Ph.D., DVM, Professor, Department of Surgery, School of Medicine, and Director, Mouse Biology Program, University of California, Davis

Dr. Lloyd is an expert in mouse biology and genetics, with specific training and expertise in production and phenotyping of next-generation animal models for functional analysis of patient-specific disease biomarkers and characteristics. He applies contemporary genome editing (CRISPR/Cas9) and phenotyping tools to conduct in vivo analysis to unveil pathophysiological mechanisms and accelerate diagnosis by differentiating causative from correlative factors of disease. He serves as Director of the UC Davis Mouse Biology Program (MBP), in which he oversee the development, manipulation, and study of transgenic and genetically-altered mutant mice as models of human disease and genetic variation. He also serves as Principal Investigator and Project Director of the Knockout Mouse Project (KOMP), the Mutant Mouse Regional Resource Center (MMRRC), the Mouse Metabolic Phenotyping Center (MMPC), and the Mouse Biology Shared Resource for the NCI-designated Comprehensive Cancer Center at UC Davis.

Emerging Therapeutics Showcase:
University of California, Davis

The UC Davis Mouse Biology Program is an academic one-stop resource for the creation, testing, and care of mouse models of human biology and disease.

 Session Abstract – PMWC 2020 Silicon Valley

Track 6 - January 23 2.00 P.M.-3.45 P.M.,Track 6 - January 24 10.30 A.M.-4.30 P.M.

The PMWC 2020 Emerging Therapeutics Showcase will provide a 15-minute time slot for selected companies and researchers in the CRISPR, Cell and Gene Therapy fields.

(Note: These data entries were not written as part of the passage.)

One subsystem of Lactobacillus reuteri strain KLR2008 (Tjmoutinho/Lactobacillus), a genome-scale metabolic model of Limosilactobacillus reuteri: 7 reactions and 7 genes.
The model file names no subsystems; reactions are grouped by the subsystem or pathway that their identifiers have in BiGG, VMH, KEGG or MetaCyc.

- NAD + Sorbitol <=> NADH + H+ + D-Fructose in the cytosol. D-Glucitol:NAD+ 2-oxidoreductase (EC 1.1.1.124, 1.1.1.138, 1.1.1.14), encoded by 1598_._305_._peg_._1215.
- ATP + D-Fructose <=> ADP + H+ + D-fructose-1-phosphate in the cytosol. ATP:D-fructose 1-phosphotransferase (EC 2.7.1.3), encoded by 1598_._305_._peg_._553.
- ATP + D-fructose-1-phosphate <=> ADP + H+ + D-fructose-1,6-bisphosphate in the cytosol. ATP:D-fructose-1-phosphate 6-phosphotransferase (EC 2.7.1.56), encoded by 1598_._305_._peg_._684.
- D-fructose-1-phosphate <=> Glycerone-phosphate + D-Glyceraldehyde in the cytosol. D-Fructose 1-phosphate D-glyceraldehyde-3-phosphate-lyase (EC 4.1.2.13), encoded by 1598_._305_._peg_._1878.
- L-Rhamnulose 1-phosphate <=> Glycerone-phosphate + L-Lactaldehyde in the cytosol. L-Rhamnulose-1-phosphate lactaldehyde-lyase (EC 4.1.2.19), encoded by 1598_._305_._peg_._1972.
- ATP + D-Glyceraldehyde <=> ADP + H+ + Glyceraldehyde3-phosphate in the cytosol. ATP:D-glyceraldehyde 3-phosphotransferase (EC 2.7.1.28), encoded by 1598_._305_._peg_._1919.
- D-mannose-6-phosphate <=> D-Mannose1-phosphate in the cytosol. D-Mannose 6-phosphate 1,6-phosphomutase (EC 5.4.2.8), encoded by 1598_._305_._peg_._1859.

Subsystem: Fructose and mannose metabolism
Cardiolipin Biosynthesis CL(17:0cycw7/15:0cycw5/17:0cycw7/15:0cycw5) (SMP0672436)

Organism: Acinetobacter baylyi (strain ATCC 33305 / BD413 / ADP1)
Category: Metabolite Pathway / Metabolic
Propagated by homology from SMP0641510

Description:
Phospholipids are membrane components in E. coli. The major phospholipids of E. coli are phosphatidylethanolamine, phosphatidylglycerol, and cardiolipin. All phospholipids contain sn-glycerol-3-phosphate esterified with fatty acids at the sn-1 and sn-2 positions. The reaction starts from a glycerone phosphate (dihydroxyacetone phosphate) produced in glycolysis. The glycerone phosphate is transformed into an sn-glycerol 3-phosphate (glycerol 3 phosphate) by NADPH-driven glycerol-3-phosphate dehydrogenase. sn-Glycerol 3-phosphate is transformed to a 1-acyl-sn-glycerol 3-phosphate (lysophosphatidic acid). This can be achieved by an sn-glycerol-3-phosphate acyltransferase that interacts either with a long-chain acyl-CoA or with an acyl-[acp]. The 1-acyl-sn-glycerol 3-phosphate is transformed into a 1,2-diacyl-sn-glycerol 3-phosphate (phosphatidic acid) through a 1-acylglycerol-3-phosphate O-acyltransferase. This compound is then converted into a CPD-diacylglycerol through a CTP phosphatidate cytididyltransferase. CPD-diacylglycerol can be transformed either into an L-1-phosphatidylserine or an L-1-phosphatidylglycerol-phosphate through a phosphatidylserine synthase or a phosphatidylglycerophosphate synthase, respectively. The L-1-phosphatidylserine transforms into L-1-phosphatidylethanolamine through a phosphatidylserine decarboxylase. On the other hand, L-1-phosphatidylglycerol-phosphate gets transformed into an L-1-phosphatidyl-glycerol through a phosphatidylglycerophosphatase. These 2 products combine to produce a cardiolipin and an ethanolamine. The L-1 phosphatidyl-glycerol can also interact with cardiolipin synthase resulting in a glycerol and a cardiolipin.
Methionine biosynthesis, aspartate => homoserine => methionine (module M00017, complete in this genome):
Step 1: L-Aspartate => 4-Phospho-L-aspartate. Reaction R00480 (104897469, LOC104888130), as in step 1 of module M00527.
Step 2: 4-Phospho-L-aspartate => L-Aspartate 4-semialdehyde. Reaction R02291 (104902692), as in step 2 of module M00527.
Step 3: L-Aspartate 4-semialdehyde => L-Homoserine. L-Homoserine + NAD+ <=> L-Aspartate 4-semialdehyde + NADH + H+ (R01773, EC 1.1.1.3). Catalysed by bifunctional aspartokinase / homoserine dehydrogenase 1: LOC104888130. Alternatively: L-Homoserine + NADP+ <=> L-Aspartate 4-semialdehyde + NADPH + H+ (R01775, EC 1.1.1.3). Catalysed by bifunctional aspartokinase / homoserine dehydrogenase 1: LOC104888130.
Step 4: L-Homoserine => O-Succinyl-L-homoserine. Reaction R01777. No gene of this genome is placed on this step.
Step 5: O-Succinyl-L-homoserine => L-Cystathionine. O-Succinyl-L-homoserine + L-Cysteine <=> L-Cystathionine + Succinate (R03260, EC 2.5.1.48). Catalysed by cystathionine gamma-synthase: 104887321.
Step 6: From the product of step 3: L-Homoserine => O-Phospho-L-homoserine. ATP + L-Homoserine <=> ADP + O-Phospho-L-homoserine (R01771, EC 2.7.1.39). Catalysed by homoserine kinase: 104904074.
Step 7: O-Phospho-L-homoserine => L-Cystathionine. O-Phospho-L-homoserine + L-Cysteine <=> L-Cystathionine + Orthophosphate (R13363, EC 2.5.1.160). Catalysed by plant cystathionine gamma-synthase: 104887321.
Step 8: L-Cystathionine => L-Homocysteine. L-Cystathionine + H2O <=> L-Homocysteine + Ammonia + Pyruvate (R01286, EC 4.4.1.13). Catalysed by cysteine-S-conjugate beta-lyase: LOC104889466 (104889466).
Step 9: L-Homocysteine => L-Methionine. 5-Methyltetrahydropteroyltri-L-glutamate + L-Homocysteine <=> Tetrahydropteroyltri-L-glutamate + L-Methionine (R04405, EC 2.1.1.14). Catalysed by 5-methyltetrahydropteroyltriglutamate--homocysteine methyltransferase: 104893405, 104899904.

Shikimate pathway, phosphoenolpyruvate + erythrose-4P => chorismate (module M00022, complete in this genome):
Step 1: Phosphoenolpyruvate + D-Erythrose 4-phosphate => 2-Dehydro-3-deoxy-D-arabino-heptonate 7-phosphate. Phosphoenolpyruvate + D-Erythrose 4-phosphate + H2O <=> 2-Dehydro-3-deoxy-D-arabino-heptonate 7-phosphate + Orthophosphate (R01826, EC 2.5.1.54). Catalysed by 3-deoxy-7-phosphoheptulonate synthase: 104891963, 104904053.
Step 2: 2-Dehydro-3-deoxy-D-arabino-heptonate 7-phosphate => 3-Dehydroquinate. 2-Dehydro-3-deoxy-D-arabino-heptonate 7-phosphate <=> 3-Dehydroquinate + Orthophosphate (R03083, EC 4.2.3.4). Catalysed by 3-dehydroquinate synthase: LOC104895158 (104895158).
Step 3: 3-Dehydroquinate => 3-Dehydroshikimate. 3-Dehydroquinate <=> 3-Dehydroshikimate + H2O (R03084, EC 4.2.1.10). Catalysed by 3-dehydroquinate dehydratase / shikimate dehydrogenase: 104891028, 104891029.
Step 4: 3-Dehydroshikimate => Shikimate. Shikimate + NADP+ <=> 3-Dehydroshikimate + NADPH + H+ (R02413, EC 1.1.1.25). Catalysed by 3-dehydroquinate dehydratase / shikimate dehydrogenase: 104891028, 104891029.
Step 5: Shikimate => Shikimate 3-phosphate. ATP + Shikimate <=> ADP + Shikimate 3-phosphate (R02412, EC 2.7.1.71). Catalysed by shikimate kinase: 104897487.
Step 6: Shikimate 3-phosphate => 5-O-(1-Carboxyvinyl)-3-phosphoshikimate. Phosphoenolpyruvate + Shikimate 3-phosphate <=> Orthophosphate + 5-O-(1-Carboxyvinyl)-3-phosphoshikimate (R03460, EC 2.5.1.19). Catalysed by 3-phosphoshikimate 1-carboxyvinyltransferase: 104905388.
Step 7: 5-O-(1-Carboxyvinyl)-3-phosphoshikimate => Chorismate. 5-O-(1-Carboxyvinyl)-3-phosphoshikimate <=> Chorismate + Orthophosphate (R01714, EC 4.2.3.5). Catalysed by chorismate synthase: 104887115.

Major advancements in safer cell- and gene-level editing technologies are bringing us closer toward cures for life-threatening disorders, from cancer to HIV to Huntington’s disease. Cell therapy, in which cellular material such as T cells capable of fighting cancer cells, is injected into a patient, has been demonstrated safe and effective. The popular new CRISPR tool that has been used to edit the genetic code of nearly any organism will have an enormous impact on human health. More than a dozen clinical trials employing CRISPR on human cells are already underway.